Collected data
====================

Biosynthesis of unsaturated fatty acids in Nosema ceranae (strain BRL01)
Subsystem of Path2Models BMID000000140802, a genome-scale metabolic model of Nosema ceranae (strain BRL01). It holds 7 reactions and 4 genes.
The model assigns no subsystems; reactions are grouped by the KEGG pathway of their KEGG reaction. Arrows are two-way because the pipeline did not curate directions.

reaction | equation | compartment | EC | gene rule | PMID
MNXR60588_i: R07953 | CoA + (6Z,9Z,12Z,15Z,18Z)-3-Oxotetracosapenta-6,9,12,15,18-enoyl-CoA <=> acetyl-CoA(4-) + (4Z,7Z,10Z,13Z,16Z)-Docosapentaenoyl-CoA | intracellular | 2.3.1.16 | NCER_101355 | -
MNXR60579_i: R07937 | CoA + (6Z,9Z,12Z,15Z,18Z,21Z)-3-Oxotetracosahexa-6,9,12,15,18,21-enoyl-CoA <=> acetyl-CoA(4-) + (4Z,7Z,10Z,13Z,16Z,19Z)-Docosahexaenoyl-CoA | intracellular | 2.3.1.16, 2.8.3.8 | NCER_101355 | -
MNXR60504_i: R07759 | H(+) + 3-oxooctadecanoyl-CoA(4-) + NADPH <=> 3-hydroxyoctadecanoyl-CoA(4-) + NADP(+) | intracellular | 1.1.1.-, 1.1.1.211, 1.1.1.330 | NCER_101810 | -
MNXR55317_i: R07760 | H2O + trans-2-octadecenoyl-CoA(4-) <=> 3-hydroxyoctadecanoyl-CoA(4-) | intracellular | 4.2.1.-, 4.2.1.134, 4.2.1.17, 4.2.1.74 | NCER_101417 | -
MNXR192_i: R07763 | H(+) + 3-Oxostearoyl-[acp] + NADPH <=> 3-Hydroxyoctadecanoyl-[acp] + NADP(+) | intracellular | 1.1.1.100 | NCER_101810 | -
MNXR148_i: R07764 | H2O + (2E)-Octadecenoyl-[acp] <=> 3-Hydroxyoctadecanoyl-[acp] | intracellular | 4.2.1.134 | NCER_101417 | -
MNXR1988_i: Palmitoyl-CoA hydrolase | H2O + palmitoyl-CoA <=> H(+) + palmitate + CoA | intracellular | 3.1.2.2, 3.1.2.22 | NCER_101315 | -

Genes: NCER_101355, NCER_101810, NCER_101417, NCER_101315
Organism: Cenchrus purpureus
Source: MapMan bin assignment (PLAZA 5.0)

Genes assigned to this bin (4):
GWHGAORA025367, GWHGAORA016788, GWHGAORA060817, GWHGAORA053093

MapMan bin: RNA processing > pre-mRNA splicing > spliceosome-associated non-snRNP MOS4-associated complex (MAC) > associated components > component SKIP/MAC6
Identifier: 16.2.5.2.2
Parent terms: is a RNA processing > pre-mRNA splicing > spliceosome-associated non-snRNP MOS4-associated complex (MAC) > associated components
One subsystem of AGORA2 Dorea longicatena ERR2230069, a genome-scale metabolic model of Dorea longicatena ERR2230069, version 2.01: 33 reactions and 37 genes.

reaction | equation | compartment | EC | gene rule | PMID
6-phospho-beta-glucosidase | H2O + Salicin 6-phosphate -> 2-(Hydroxymethyl)phenol + D-Glucose 6-phosphate | cytosol | 3.2.1.86 | ERR2230069.contigs.RAST.CDS.1372 or ERR2230069.contigs.RAST.CDS.1703 | -
alpha-D-Glucose 6-phosphate ketol-isomerase | D-Glucose 6-phosphate <-> beta-D-glucose 6-phosphate | cytosol | 5.3.1.9 | ERR2230069.contigs.RAST.CDS.155 | -
beta-D-Glucose 6-phosphate ketol-isomerase | beta-D-glucose 6-phosphate <-> D-Fructose 6-phosphate | cytosol | 5.3.1.9 | ERR2230069.contigs.RAST.CDS.155 | -
Phosphofructokinase | ATP + D-Fructose 6-phosphate -> ADP + D-Fructose 1,6-bisphosphate + H+ | cytosol | 2.7.1.11 | ERR2230069.contigs.RAST.CDS.1250 or ERR2230069.contigs.RAST.CDS.2965 or ERR2230069.contigs.RAST.CDS.2303 or ERR2230069.contigs.RAST.CDS.2333 | -
Fructose-Bisphosphate Aldolase | D-Fructose 1,6-bisphosphate <-> Dihydroxyacetone phosphate + Glyceraldehyde 3-phosphate | cytosol | 4.1.2.13 | ERR2230069.contigs.RAST.CDS.2853 or ERR2230069.contigs.RAST.CDS.2082 | -
Triose-Phosphate Isomerase | Dihydroxyacetone phosphate <-> Glyceraldehyde 3-phosphate | cytosol | 5.3.1.1 | ERR2230069.contigs.RAST.CDS.2709 or ERR2230069.contigs.RAST.CDS.2061 | -
Glyceraldehyde-3-Phosphate Dehydrogenase | Glyceraldehyde 3-phosphate + NAD+ + phosphate <-> 3-Phospho-D-glyceroyl phosphate + H+ + NADH | cytosol | 1.2.1.12, 1.2.1.59 | ERR2230069.contigs.RAST.CDS.2711 or ERR2230069.contigs.RAST.CDS.249 or ERR2230069.contigs.RAST.CDS.248 | -
Acylphosphatase | 3-Phospho-D-glyceroyl phosphate + H2O -> 3-Phospho-D-glycerate + H+ + phosphate | cytosol | 3.6.1.7 | ERR2230069.contigs.RAST.CDS.1308 | -
Phosphoglycerate Kinase | 3-Phospho-D-glycerate + ATP <-> 3-Phospho-D-glyceroyl phosphate + ADP | cytosol | 2.7.2.3 | ERR2230069.contigs.RAST.CDS.2710 | -
Phosphoglycerate Mutase | D-Glycerate 2-phosphate <-> 3-Phospho-D-glycerate | cytosol | 5.4.2.1, 5.4.2.11, 5.4.2.12 | ERR2230069.contigs.RAST.CDS.493 or ERR2230069.contigs.RAST.CDS.2708 | -
Fructose-Bisphosphatase | D-Fructose 1,6-bisphosphate + H2O -> D-Fructose 6-phosphate + phosphate | cytosol | 3.1.3.11 | ERR2230069.contigs.RAST.CDS.1618 | -
Glucose-6-Phosphate Isomerase | D-Glucose 6-phosphate <-> D-Fructose 6-phosphate | cytosol | 5.3.1.9 | ERR2230069.contigs.RAST.CDS.155 | -
Phosphoglucomutase | D-Glucose 1-phosphate <-> D-Glucose 6-phosphate | cytosol | 5.4.2.2, 5.4.2.5, 5.4.2.8 | - | -
Salicin 6 phosphate glucohydrolase | H2O + Salicin 6-phosphate -> 2-(Hydroxymethyl)phenol + beta-D-glucose 6-phosphate | cytosol | 3.2.1.86 | ERR2230069.contigs.RAST.CDS.1372 or ERR2230069.contigs.RAST.CDS.1703 | -
Arbutin 6-phosphate glucohydrolase | Arbutin 6-phosphate + H2O -> D-Glucose 6-phosphate + Hydroquinone | cytosol | 3.2.1.86 | ERR2230069.contigs.RAST.CDS.1372 or ERR2230069.contigs.RAST.CDS.1703 | -
Arbutin 6-phosphate glucohydrolase | Arbutin 6-phosphate + H2O -> beta-D-glucose 6-phosphate + Hydroquinone | cytosol | 3.2.1.86 | ERR2230069.contigs.RAST.CDS.1372 or ERR2230069.contigs.RAST.CDS.1703 | -
alcohol dehydrogenase (ethanol) | Ethanol + NAD+ <-> Acetaldehyde + H+ + NADH | cytosol | 1.1.1.1, 1.1.1.71 | ERR2230069.contigs.RAST.CDS.992 or ERR2230069.contigs.RAST.CDS.2933 or ERR2230069.contigs.RAST.CDS.1848 or ERR2230069.contigs.RAST.CDS.1064 | -
Aldehyde Dehydrogenase (Acetaldehyde, NAD) | Acetaldehyde + H2O + NAD+ -> Acetate + 2 H+ + NADH | cytosol | 1.2.1.3, 1.2.1.5 | ERR2230069.contigs.RAST.CDS.991 | -
Acetyl Coenzyme A Synthetase | Acetate + ATP + CoA -> Acetyl-CoA + AMP + Diphosphate | cytosol | 6.2.1.1 | - | -
6-phospho-beta-glucosidase | 6-Phospho-beta-D-glucosyl-(1,4)-D-glucose + H2O -> D-Glucose 6-phosphate + D-glucose | cytosol | 3.2.1.86 | ERR2230069.contigs.RAST.CDS.1372 or ERR2230069.contigs.RAST.CDS.1703 | -
aldose 1-epimerase (glucose), reversible | beta D-glucose <-> D-glucose | cytosol | 5.1.3.3 | ERR2230069.contigs.RAST.CDS.1509 | -
Hexokinase (D-Glucose:ATP) | ATP + D-glucose -> ADP + D-Glucose 6-phosphate + H+ | cytosol | 2.7.1.1, 2.7.1.2 | ERR2230069.contigs.RAST.CDS.1628 | -
Enolase | D-Glycerate 2-phosphate <-> H2O + Phosphoenolpyruvate | cytosol | 4.2.1.11 | ERR2230069.contigs.RAST.CDS.437 | -
Pyruvate Kinase | ADP + H+ + Phosphoenolpyruvate -> ATP + Pyruvate | cytosol | 2.7.1.40 | ERR2230069.contigs.RAST.CDS.1868 | -
L-Lactate Dehydrogenase | L-lactate + NAD+ <-> H+ + NADH + Pyruvate | cytosol | 1.1.1.27 | ERR2230069.contigs.RAST.CDS.1286 | -
Pyruvate,phosphate dikinase. | ATP + phosphate + Pyruvate -> AMP + H+ + Phosphoenolpyruvate + Diphosphate | cytosol | 2.7.9.1 | ERR2230069.contigs.RAST.CDS.348 | -
phosphoenolpyruvate synthase | ATP + H2O + Pyruvate -> AMP + 2 H+ + Phosphoenolpyruvate + phosphate | cytosol | 2.7.9.2 | ERR2230069.contigs.RAST.CDS.1696 | -
fructose-1-phosphate kinase | ATP + D-Fructose 1-phosphate -> ADP + D-Fructose 1,6-bisphosphate + H+ | cytosol | 2.7.1.56 | unknown gene and ERR2230069.contigs.RAST.CDS.2293 | -
glucose-1-phosphate adenylyltransferase | ATP + D-Glucose 1-phosphate + H+ -> ADP alpha-D-glucoside(2-) + Diphosphate | cytosol | 2.7.7.27 | (ERR2230069.contigs.RAST.CDS.968 or ERR2230069.contigs.RAST.CDS.2323 or ERR2230069.contigs.RAST.CDS.2322) and ERR2230069.contigs.RAST.CDS.969 | -
ATPD-glucose 6-phosphotransferase | ATP + beta D-glucose -> ADP + beta-D-glucose 6-phosphate + H+ | cytosol | 2.7.1.1 | ERR2230069.contigs.RAST.CDS.1628 | -
pyruvate dehydrogenase (dihydrolipoamide dehydrogenase) | dihydrolipoamide + NAD+ -> H+ + lipoamide + NADH | cytosol | 1.8.1.4 | ERR2230069.contigs.RAST.CDS.629 | -
Phosphofructokinase | ATP + D-Tagatose 6-phosphate -> ADP + H+ + D-Tagatose 1,6-biphosphate | cytosol | 2.7.1.11 | (unknown gene and ERR2230069.contigs.RAST.CDS.2293) or (ERR2230069.contigs.RAST.CDS.2303 or ERR2230069.contigs.RAST.CDS.2333 or ERR2230069.contigs.RAST.CDS.1250 or ERR2230069.contigs.RAST.CDS.2965) | -
D-Glyceraldehyde:NAD+ Oxidoreductase Ec:1.2.1.3 | D-Glyceraldehyde + H2O + NAD+ <-> D-glycerate + 2 H+ + NADH | cytosol | 1.2.1.3 | ERR2230069.contigs.RAST.CDS.991 | -

Subsystem: Glycolysis/gluconeogenesis
A KEGG organism pathway
Organism: Methanocaldococcus sp. FS406-22 (Prokaryotes > Archaea > Methanobacteriota > Methanocaldococcus)
Only part of this genome's gene assignments is listed here.

## Reactions
L-Tyrosine <=> 3-(4-Hydroxyphenyl)pyruvate. L-Tyrosine + 2-Oxoglutarate <=> 3-(4-Hydroxyphenyl)pyruvate + L-Glutamate (R00734, EC 2.6.1.1, 2.6.1.9). Catalysed by aspartate aminotransferase: MFS40622_0068; histidinol-phosphate aminotransferase: MFS40622_1207.
L-Tyrosine => Tyramine. L-Tyrosine <=> Tyramine + CO2 (R00736, EC 4.1.1.25). Catalysed by tyrosine decarboxylase / aspartate 1-decarboxylase: MFS40622_0455.

This pathway is Tyrosine metabolism - Methanocaldococcus sp. FS406-22.
KEGG pathway mfs00350
Class: Metabolism > Amino acid metabolism
Protein export - Mycobacteroides saopaulense
KEGG pathway msao03060
Organism: Mycobacteroides saopaulense (Prokaryotes > Bacteria > Actinomycetota > Mycobacteroides)
Class: Genetic Information Processing > Folding, sorting and degradation

Genes
* MYCSP_17470: preprotein translocase subunit SecY [K03076]
* MYCSP_18025: preprotein translocase subunit SecE [K03073]
* MYCSP_12340: preprotein translocase subunit SecG [K03075]
* MYCSP_12955: preprotein translocase subunit SecD [K03072]
* MYCSP_12950: preprotein translocase subunit SecF [K03074]
* MYCSP_12960: preprotein translocase subunit YajC [K03210]
* MYCSP_22655: protein translocase component YidC [K03217]
* MYCSP_16455: preprotein translocase subunit SecA [K03070; EC 7.4.2.8]
* secA (MYCSP_10995): preprotein translocase subunit SecA [K03070; EC 7.4.2.8]
* MYCSP_14745: signal recognition particle [K03106; EC 3.6.5.4]
* MYCSP_14765: cell division protein FtsY [K03110]
* MYCSP_08700: membrane protein [K01551; EC 7.3.2.7, 7.3.-.-]
* MYCSP_09375: preprotein translocase subunit TatA [K03116]
* MYCSP_06010: preprotein translocase subunit TatB [K03117]
* MYCSP_09380: preprotein translocase subunit TatC [K03118]
* MYCSP_14680: signal peptidase I [K03100; EC 3.4.21.89]
* MYCSP_12015: lipoprotein signal peptidase [K03101; EC 3.4.23.36]
A KEGG organism pathway
Organism: Desulfitobacterium dehalogenans (Prokaryotes > Bacteria > Clostridia > Desulfitobacterium)

Reactions
  UDP-glucose => UDP-glucuronate. UDP-glucose + H2O + 2 NAD+ <=> UDP-glucuronate + 2 NADH + 2 H+ (R00286, EC 1.1.1.22). Catalysed by UDPglucose 6-dehydrogenase: Desde_1737.
  D-Glucuronolactone <=> D-Glucarate. D-Glucuronolactone + NAD+ + 2 H2O <=> D-Glucarate + NADH + H+ (R02957, EC 1.2.1.3). Catalysed by aldehyde dehydrogenase (NAD+): Desde_0807, Desde_1614.
  2,5-Dioxopentanoate <=> 2-Oxoglutarate. 2,5-Dioxopentanoate + NADP+ + H2O <=> 2-Oxoglutarate + NADPH + H+ (R00264, EC 1.2.1.3). Catalysed by aldehyde dehydrogenase (NAD+): Desde_0807, Desde_1614.

Compounds on the map
Pyruvate; 2-Oxoglutarate; UDP-glucose; Ascorbate; GDP-mannose; myo-Inositol; UDP-glucuronate; D-Glucuronate; D-Arabinose; D-Xylulose 5-phosphate; L-Arabinose; D-Galacturonate; 2,5-Dioxopentanoate; L-Arabinonate; D-Tagaturonate; UDP-D-galacturonate; 3-Dehydro-L-gulonate; D-Arabinono-1,4-lactone; 5-Dehydro-4-deoxy-D-glucarate; 2-Dehydro-3-deoxy-L-arabinonate; L-Gulonate; D-Glucarate; D-Arabinonate; D-Galactarate; L-Gulono-1,4-lactone; Monodehydroascorbate; L-Ribulose 5-phosphate; L-Arabinono-1,4-lactone; L-Galactono-1,4-lactone; 2-Hydroxy-3-oxopropanoate; Threonate; L-Galactose; GDP-L-galactose; D-Glucuronolactone; beta-D-Glucuronoside; 3-Dehydro-L-threonate; L-xylo-Hexulonolactone; L-Xylulose 5-phosphate; 2-Dehydro-3-deoxy-D-xylonate; 2-Dehydro-3-deoxy-D-glucarate; 1-Phospho-alpha-D-galacturonate; (4R,5S)-4,5,6-Trihydroxy-2,3-dioxohexanoate; D-Glucuronate 1-phosphate; L-Xylonate; L-Lyxonate; Dehydroascorbate; Dehydro-D-arabinono-1,4-lactone; 3-Dehydro-L-gulonate 6-phosphate; L-Gulose; L-Gulose 1-phosphate; GDP-L-gulose; beta-L-Galactose 1-phosphate; L-Galactonate; L-Ascorbate 6-phosphate; D-Galactaro-1,5-lactone; D-Galactaro-1,4-lactone; L-Galactono-1,5-lactone

This pathway is Ascorbate and aldarate metabolism - Desulfitobacterium dehalogenans.
KEGG pathway ddh00053
Class: Metabolism > Carbohydrate metabolism

Related pathways
  Citrate cycle (TCA cycle); Pentose and glucuronate interconversions; Fructose and mannose metabolism; Amino sugar and nucleotide sugar metabolism; Glyoxylate and dicarboxylate metabolism
Homologous recombination - Geobacter anodireducens
KEGG pathway gao03440
Organism: Geobacter anodireducens (Prokaryotes > Bacteria > Thermodesulfobacteriota > Geobacter)
Only part of this genome's gene assignments is listed here.
Class: Genetic Information Processing > Replication and repair

Homologous recombination (HR) is essential for the accurate repair of DNA double-strand breaks (DSBs), potentially lethal lesions. HR takes place in the late S-G2 phase of the cell cycle and involves the generation of a single-stranded region of DNA, followed by strand invasion, formation of a Holliday junction, DNA synthesis using the intact strand as a template, branch migration and resolution. It is investigated that RecA/Rad51 family proteins play a central role. The breast cancer susceptibility protein Brca2 and the RecQ helicase BLM (Bloom syndrome mutated) are tumor suppressors that maintain genome integrity, at least in part, through HR.

## Genes
  A2G06_11420: crossover junction endodeoxyribonuclease RuvC [K01159; EC 3.1.21.10]
  A2G06_11785: replicative DNA helicase [K02314; EC 5.6.2.3]
  A2G06_14535: DNA primase [K02316; EC 2.7.7.101]
  A2G06_16975: hypothetical protein [K02316; EC 2.7.7.101]
  A2G06_00010: DNA polymerase III subunit beta [K02338; EC 2.7.7.7]
  A2G06_06280: DNA polymerase III subunit delta [K02340; EC 2.7.7.7]
  A2G06_06170: AAA family ATPase [K02341; EC 2.7.7.7]
  A2G06_10080: DNA polymerase III subunit epsilon [K02342; EC 2.7.7.7]
  A2G06_16480: DNA polymerase III subunit epsilon [K02342; EC 2.7.7.7]
  A2G06_11410: Holliday junction DNA helicase RuvB [K03551; EC 5.6.2.4]
  A2G06_02490: recombinase RecD [K03581; EC 3.1.11.5]
  A2G06_09320: exodeoxyribonuclease V subunit alpha [K03581; EC 3.1.11.5]
  A2G06_09330: exodeoxyribonuclease V subunit gamma [K03583; EC 3.1.11.5]
  A2G06_12165: ATP-dependent DNA helicase RecQ [K03654; EC 5.6.2.4]
  A2G06_08450: hypothetical protein [K03655; EC 5.6.2.4]
  A2G06_10300: ATP-dependent DNA helicase RecG [K03655; EC 5.6.2.4]
  A2G06_00215: ATP-dependent DNA helicase PcrA [K03657; EC 5.6.2.4]
  A2G06_01205: hypothetical protein [K16898; EC 5.6.2.4, 3.1.-.-]
# apelin signaling pathway

Organism: Mus musculus
Source: Rat Genome Database Pathway Ontology annotations
Evidence codes: ISS sequence or structural similarity

The apelin signaling pathway plays a role in the vascular, cardiac, bone and digestive systems as well as in the brain.

Genes annotated directly (2):
- Apln (apelin): ISS PMID:14645236
- Aplnr (apelin receptor): ISS PMID:14645236

Identifier: PW:0000459
Parent terms: is a peptide and protein hormone signaling pathway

====================

*About this exercise*: Set down, exactly as they appear above, all lines from the one that has "Enolase | D-Glycerate" down to the one that has "fructose-1-phosphate kinase |", including those two and no others.

*Finished exercise*:
Enolase | D-Glycerate 2-phosphate <-> H2O + Phosphoenolpyruvate | cytosol | 4.2.1.11 | ERR2230069.contigs.RAST.CDS.437 | -
Pyruvate Kinase | ADP + H+ + Phosphoenolpyruvate -> ATP + Pyruvate | cytosol | 2.7.1.40 | ERR2230069.contigs.RAST.CDS.1868 | -
L-Lactate Dehydrogenase | L-lactate + NAD+ <-> H+ + NADH + Pyruvate | cytosol | 1.1.1.27 | ERR2230069.contigs.RAST.CDS.1286 | -
Pyruvate,phosphate dikinase. | ATP + phosphate + Pyruvate -> AMP + H+ + Phosphoenolpyruvate + Diphosphate | cytosol | 2.7.9.1 | ERR2230069.contigs.RAST.CDS.348 | -
phosphoenolpyruvate synthase | ATP + H2O + Pyruvate -> AMP + 2 H+ + Phosphoenolpyruvate + phosphate | cytosol | 2.7.9.2 | ERR2230069.contigs.RAST.CDS.1696 | -
fructose-1-phosphate kinase | ATP + D-Fructose 1-phosphate -> ADP + D-Fructose 1,6-bisphosphate + H+ | cytosol | 2.7.1.56 | unknown gene and ERR2230069.contigs.RAST.CDS.2293 | -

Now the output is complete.